Below are some improbable facts about me. Keep scrolling if curious!

I study bureaucratic and legislative politics, elite structure, and political institutions in contemporary and imperial China. I use Social Network Analysis, Text Analysis, and statistical methods to study large-scale datasets and find long-term patterns that shape our present.

My first field work was a near-death experience.

Summer of 2022, I began my first fieldwork in Fu’an Village, Yunnan Province of China. Unknowingly, my teammates and I waltzed into a village fraught with corruption, violent crimes, and dominated by a local gang. Upon gaining local residents’ trust, we were let in on the village’s dark secrets. For example, just two months ago, a targeted murder-by-arson took place right in the square where we had breakfast every day (which never made the news!). Another intense story is one told by a male villager, who heroically organized a group of villagers to blockade local officials’ illegal mining in the back mountains, using only their farm tools and tractors. Fearing for our lives, we cowardly cut the fieldwork short and got out unscathed.

I had minority ethnic costumes as school uniform.

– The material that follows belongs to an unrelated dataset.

di-n-pentyl phthalate
Gallus gallus, Comparative Toxicogenomics Database, MeSH C034171

Interactions in context:
- di-n-pentyl phthalate binds to and results in increased activity of ESR1 protein (PMID 33049310)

Growing up in the most ethnically diverse province in China, I was exposed to a wide range of cultural beliefs and practices through my family, friends, and formal education. One of the channels of influence was the school uniforms I wore every day to elementary school. For each grade, the uniform was the cultural costume of a distinct ethnicity. In addition to the apparel, we also did ethnic dances (民族韵律操舞) in the playground and indoor dances (室内民族操, such as 扇子舞 and 烟盒舞) in homerooms every day. They were quite fun, despite potential criticisms of cultural appropriation.

Check out this video for one of our routine dances of the Dai People (傣族)!

I can identify over 20 species of wild mushrooms.

I absolutely LOVE mushrooms! As is for many Yunnanese, picking wild mushrooms in the outskirt mountains was my family’s go-to activity on rainy summer weekends. That’s when the freshest mushrooms mushroom (apologies for the bad pun)! Many years of (sometimes painful) experience have trained my eyes to discern deliciously edible mushrooms from the ones that are literally lethal. The only risk I am willing to take is for Jianshouqing (见手青), which is so deadly poisonous that it turns black once it meets oxygen, but is at the same time so yummy that it’s worth the risk. (Just to clarify, it is only poisonous when undercooked.) Moreover, the species is fascinating in and of itself, too. Constantly in awe of its tenacity, I admire its philosophy and resilience in transforming decay into fuel, and its superpower to thrive in any adverse environment that comes its way.